Collection entries:
pheochromocytoma
Rattus norvegicus, Alliance of Genome Resources disease annotations

An endocrine organ benign neoplasm that arises within the adrenal medulla, releasing epinephrines and norepinephrines hormones that cause either episodic or persistent high blood pressure.

Identifier: DOID:0050771
Synonyms: phaeochromocytoma; pheochromocytomas
Parent terms: is a endocrine organ benign neoplasm
Child terms with annotated genes: paraganglioma (10)
Evidence codes: IAGP association of genotype and phenotype; IEA electronic annotation; IEP expression pattern

Associated genes (10):
- Cdkn1b (cyclin-dependent kinase inhibitor 1B): implicated, IAGP PMID:12036912; IAGP (Cdkn1b<we>) PMID:12036912
- Chga (chromogranin A): marker via orthology, IEA based on CHGA (Hsa)
- Dmbt1 (deleted in malignant brain tumors 1): marker, IEP PMID:17102098
- Hsd17b10 (hydroxysteroid (17-beta) dehydrogenase 10): implicated via orthology, IEA based on HSD17B10 (Hsa)
- L1cam (L1 cell adhesion molecule): marker via orthology, IEA based on L1CAM (Hsa)
- Ret (ret proto-oncogene): marker, IEP PMID:18317952 | implicated via orthology, IEA based on RET (Hsa), Ret (Mmu)
- Sdha (succinate dehydrogenase complex flavoprotein subunit A): implicated via orthology, IEA based on SDH1 (Sce)
- Sdhaf3 (succinate dehydrogenase complex assembly factor 3): implicated via orthology, IEA based on SDH7 (Sce)
- Sdhb (succinate dehydrogenase complex iron sulfur subunit B): implicated via orthology, IEA based on SDHB (Hsa)
- Vhl (von Hippel-Lindau tumor suppressor): implicated via orthology, IEA based on VHL (Hsa)

Further genes annotated to more specific terms (6):
Dlst, Sdhaf2, Sdhc, Sdhd, Slc25a11, Vegfa
Organism: Homo sapiens
Source: Human Reference Atlas ASCT+B tables
Organ: knee
References: https://doi.org/10.1136/ard-2022-223227

Gene markers (3):
ACAN, CILP, LOX

Cell type: Reparative Chondrocyte, knee
Located in: Articular Cartilage of femur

= Work to be completed =
Could you write out, exactly, each line of the data above from the one containing "- Sdha (succinate" through the last, including both?

= Worked solution =
- Sdha (succinate dehydrogenase complex flavoprotein subunit A): implicated via orthology, IEA based on SDH1 (Sce)
- Sdhaf3 (succinate dehydrogenase complex assembly factor 3): implicated via orthology, IEA based on SDH7 (Sce)
- Sdhb (succinate dehydrogenase complex iron sulfur subunit B): implicated via orthology, IEA based on SDHB (Hsa)
- Vhl (von Hippel-Lindau tumor suppressor): implicated via orthology, IEA based on VHL (Hsa)

Further genes annotated to more specific terms (6):
Dlst, Sdhaf2, Sdhc, Sdhd, Slc25a11, Vegfa
Organism: Homo sapiens
Source: Human Reference Atlas ASCT+B tables
Organ: knee
References: https://doi.org/10.1136/ard-2022-223227

Gene markers (3):
ACAN, CILP, LOX

Cell type: Reparative Chondrocyte, knee
Located in: Articular Cartilage of femur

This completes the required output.